MAMPHO MOTSUSI 1st RESPONDENT

DDPR 2nd RESPONDENT



JUDGMENT



Six grounds of review raised but reduced to four in argument. Applicant claiming that it was not heard, that Arbitrator erred by declining jurisdiction, that Arbitrator erred in not keeping a record of proceedings, and that Arbitrator erred in adopting a clinical approach. Court only finding merit in one argument - Arbitrator failed to keep a record. However, Applicant failing to show prejudice occasioned by failure to keep a record of proceedings. Court not finding sufficient justification to grant the review. Review application being refused. No order as to costs being made.


BACKGROUND TO THE DISPUTE

  1. This is an application for the review of the arbitration award in referral A0810/2012 (b). About six grounds of review had been raised on behalf of Applicant, but reduced to only four in argument. The background of the matter is that Applicant had employed 1st Respondent in the position of Bursar, until her termination on 31st July 2012. Unhappy with the termination, 1st Respondent lodged a claim for unfair dismissal with the Directorate of Dispute Prevention and Resolution (DDPR), whereat she challenged both the substantive and procedural aspects of her termination.


  1. 1st Respondent obtained a default award before the DDPR, on the basis of which she was to be reinstated to her former position in terms of section 73 of the Labour Code Order 24 of 1992. Equally unhappy with the default award, Applicant lodged a rescission application with the DDPR. On the date of hearing of the rescission, both parties were made aware by the learned Arbitrator that the rescission had been filed out of time. It was at this time that the matter was postponed to another date, with an order that Applicant must have filed an application for condonation, and ready to argue the matter by the return date.


  1. On the set date of hearing, the learned Arbitrator heard the matter and subsequent thereto issued an award in terms of which She declined jurisdiction to hear and determine the rescission application. She had also reinstated the default award. It is this award that Applicant wishes to have reviewed, corrected and/or set aside. Both parties were heard and Our judgment follows.


SUBMISSIONS AND ANALYSIS

  1. The first ground of review was that the learned Arbitrator erred by refusing to hear the explanation by Applicant, for failing to file an application for condonation. It was said in amplification that on the date of hearing, Applicant had told the learned Arbitrator that the application had been made and served upon 1st Respondent, safe that it had not been filed with the DDPR. It was added that the learned Arbitrator had then asked Applicant to produce a copy of the application and that this Applicant was unable to do.
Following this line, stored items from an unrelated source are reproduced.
- MetaCyc:adenosine deoxyribonucleotides de novo biosynthesis I: 1, 1
- MetaCyc:photosynthesis light reactions I (plastocyanin): 1, 2
- MetaCyc:L-valine degradation I: 1, 1
- MetaCyc:L-phenylalanine biosynthesis III (cytosolic, plants): 1, 4
- Fatty acid metabolism: 1, 1
- MetaCyc:L-isoleucine degradation I: 1, 1
- MetaCyc:UDP-N-acetyl-D-glucosamine biosynthesis II: 1, 1
- MetaCyc:sucrose degradation III (sucrose invertase): 1, 1
- MetaCyc:gallate biosynthesis: 1, 1
- MetaCyc:L-proline biosynthesis I (from L-glutamate): 1, 0
- MetaCyc:L-proline degradation I: 1, 0
- MetaCyc:abscisic acid biosynthesis: 1, 1
- MetaCyc:ascorbate glutathione cycle: 1, 2
- MetaCyc:CO2 fixation into oxaloacetate (anaplerotic): 1, 1
- MetaCyc:cyanate degradation: 1, 1
- MetaCyc:UMP biosynthesis I: 1, 2
- UMP synthesis: 1, 2
- MetaCyc:L-glutamine biosynthesis I: 1, 1
- glutamine synthesis: 1, 1
- THF recycling: 1, 0
- MetaCyc:NADP biosynthesis: 1, 1
- NADP synthesis: 1, 1
- MetaCyc:nitrate reduction II (assimilatory): 1, 1
- nitrate assimilation: 1, 1
- PRPP synthesis: 1, 4
- ADN salvage: 1, 1
- MetaCyc:UDP-alpha-D-galactose biosynthesis: 1, 1
- UDP-galactose synthesis: 1, 1
- CDP-diacylglycerol synthesis, chloroplast: 1, 2
- phosphatidylglycerophosphate synthesis, chloroplast: 1, 1
- MetaCyc:sulfoquinovosyl diacylglycerol biosynthesis: 1, 1
- lipid remodeling, heat shock stress: 1, 0
- MetaCyc:alpha-linolenate metabolites biosynthesis: 1, 3
- MetaCyc:traumatin and (Z)-3-hexen-1-yl acetate biosynthesis: 1, 3
- MetaCyc:geranyl diphosphate biosynthesis: 1, 0
- MetaCyc:polyisoprenoid biosynthesis: 1, 7
- MetaCyc:geranylgeranyl diphosphate biosynthesis: 1, 9
- MetaCyc:plaunotol biosynthesis: 1, 9
- MetaCyc:lutein biosynthesis: 1, 0
- MetaCyc:L-asparagine biosynthesis I: 1, 0
- MetaCyc:adenine and adenosine salvage II: 1, 1
- MetaCyc:S-methyl-5-thio-alpha-D-ribose 1-phosphate degradation I: 1, 1
- MetaCyc:3-(4-hydroxyphenyl)pyruvate biosynthesis: 1, 5
- MetaCyc:gamma-glutamyl cycle: 1, 2
- MetaCyc:glutathione degradation: 1, 2
- MetaCyc:guanosine deoxyribonucleotides de novo biosynthesis I: 1, 3
- MetaCyc:methylglyoxal degradation I: 1, 1
- MetaCyc:methylglyoxal degradation VIII: 1, 1
- MetaCyc:glycine betaine biosynthesis III (plants): 1, 1
- MetaCyc:selenate reduction: 1, 4
- Carotenoid biosynthesis: 1, 1
- MetaCyc:nonaprenyl diphosphate biosynthesis I: 1, 0
- MetaCyc:nonaprenyl diphosphate biosynthesis II: 1, 2
- MetaCyc:putrescine biosynthesis III: 1, 1
- MetaCyc:salicylate biosynthesis I: 1, 2
- MetaCyc:salicylate biosynthesis II: 1, 2
- MetaCyc:pyrimidine nucleobases salvage I: 1, 1
- MetaCyc:putrescine biosynthesis II: 1, 2
- MetaCyc:acetyl-CoA biosynthesis from citrate: 1, 0
- MetaCyc:sulfite oxidation IV (sulfite oxidase): 1, 0
- Benzoate degradation: 1, 0
- Degradation of aromatic compounds: 1, 0
- Dioxin degradation: 1, 0
- Xylene degradation: 1, 0
- MetaCyc:L-alanine degradation II (to D-lactate): 1, 1
- MetaCyc:L-glutamate degradation I: 1, 1
- Tryptophan metabolism: 1, 2
- MetaCyc:monoterpene biosynthesis: 1, 0
- MetaCyc:NADH repair (eukaryotes): 1, 1
- MetaCyc:NADPH repair (eukaryotes): 1, 1
- MetaCyc:S-adenosyl-L-methionine biosynthesis: 1, 0
- MetaCyc:ethene biosynthesis I (plants): 1, 0
- MetaCyc:adenine and adenosine salvage VI: 1, 0
- MetaCyc:L-ornithine biosynthesis II: 1, 0
60. 3-hydroxyacyl-CoA dehydrogenase (3-oxododecanoyl-CoA), EC 1.1.1.35
   3-Oxododecanoyl-CoA + H+ + NADH <=> (S)-3-Hydroxydodecanoyl-CoA + NAD+  (cytosol)
   Genes: fadJ or fadB

61. 3-hydroxyacyl-CoA dehydrogenase (3-oxododecanoyl-CoA), EC 1.1.1.35
   (S)-3-Hydroxydodecanoyl-CoA + NAD+ => 3-Oxododecanoyl-CoA + H+ + NADH  (cytosol)
   Genes: PMI_RS08135 or fadJ or fadB

62. 3-hydroxyacyl-CoA dehydrogenase (3-oxooctadecanoyl-CoA), peroxisomal, EC 1.1.1.35
   3-Oxooctadecanoyl-CoA + H+ + NADH <=> (S)-3-Hydroxyoctadecanoyl-CoA + NAD+  (cytosol)
   Genes: fadJ or fadB

63. 3-hydroxyacyl-CoA dehydrogenase (3-oxooctadecanoyl-CoA), EC 1.1.1.35
   (S)-3-Hydroxyoctadecanoyl-CoA + NAD+ => 3-Oxooctadecanoyl-CoA + H+ + NADH  (cytosol)
   Genes: PMI_RS08135 or fadJ or fadB

Genes: fadI, fadA, accD, accB, accC, accA, caiA, fadE, PMI_RS04215, PMI_RS14375, acpP, fabB, fabA, fabG, fabI, fabZ, fabF, PMI_RS08135, fadB, cdsA, fadJ, fabD, PMI_RS14345, PMI_RS11590, plsB, pgpB, asd, pssA

Subsystem: Membrane Lipid Metabolism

  1. Owing to Applicant’s failure to produce a copy of the application, the learned Arbitrator concluded that there was no application for condonation and declined jurisdiction to hear and determine the Applicant’s rescission application. It was submitted on behalf of Applicant that, the learned Arbitrator should have determined if the application had been made, moreso since the 1st Respondent did not even deny service of same. It was argued that Applicant had complied with Regulation 26 of the Labour Code (DDPR) Regulations of 2001. It was added that if Applicant had been given the chance to state why it had not filed the application, the learned Arbitrator would have learned that the said Regulation had been fully complied with.



  1. In answer, 1st Respondent submitted that no application was made as the record has shown. It was denied that 1st Respondent was ever served with the alleged application. It was further submitted that, Applicant was given an opportunity to explain itself before the learned Arbitrator. It was said that this is why Applicant was asked to produce a copy of the application as proof that it had been made, but failed to do so.


  1. Applicant’s case is that the learned Arbitrator refused to allow them to explain why they had failed to file an application for condonation. Refusal suggests that a request, or at least an attempt, was made to explain but that such attempt was subdued. From the narration in support of the claim, nothing points to that. Rather, the narration in amplification demonstrates that Applicant was heard. This is clear from Applicant’s claim before the learned Arbitrator that the application had been served upon the 1st Respondent. Further demonstrating this, is their failure to prove same by producing the said application, when requested to do so by the learned Arbitrator.

  2. In Our view, what the learned Arbitrator did was not only an effort to determine if the application existed, but one that was reasonable in the circumstances where a party had been put to terms to file an application. We are therefore inclined to agree with 1st Respondent that, not only was Applicant heard but that no application had been filed, contrary to the terms put by the learned Arbitrator. We therefore see no procedural irregularity on the part of the learned Arbitrator. There is simply no evidence of refusal to hear Applicant on the issue. The point therefore fails to sustain.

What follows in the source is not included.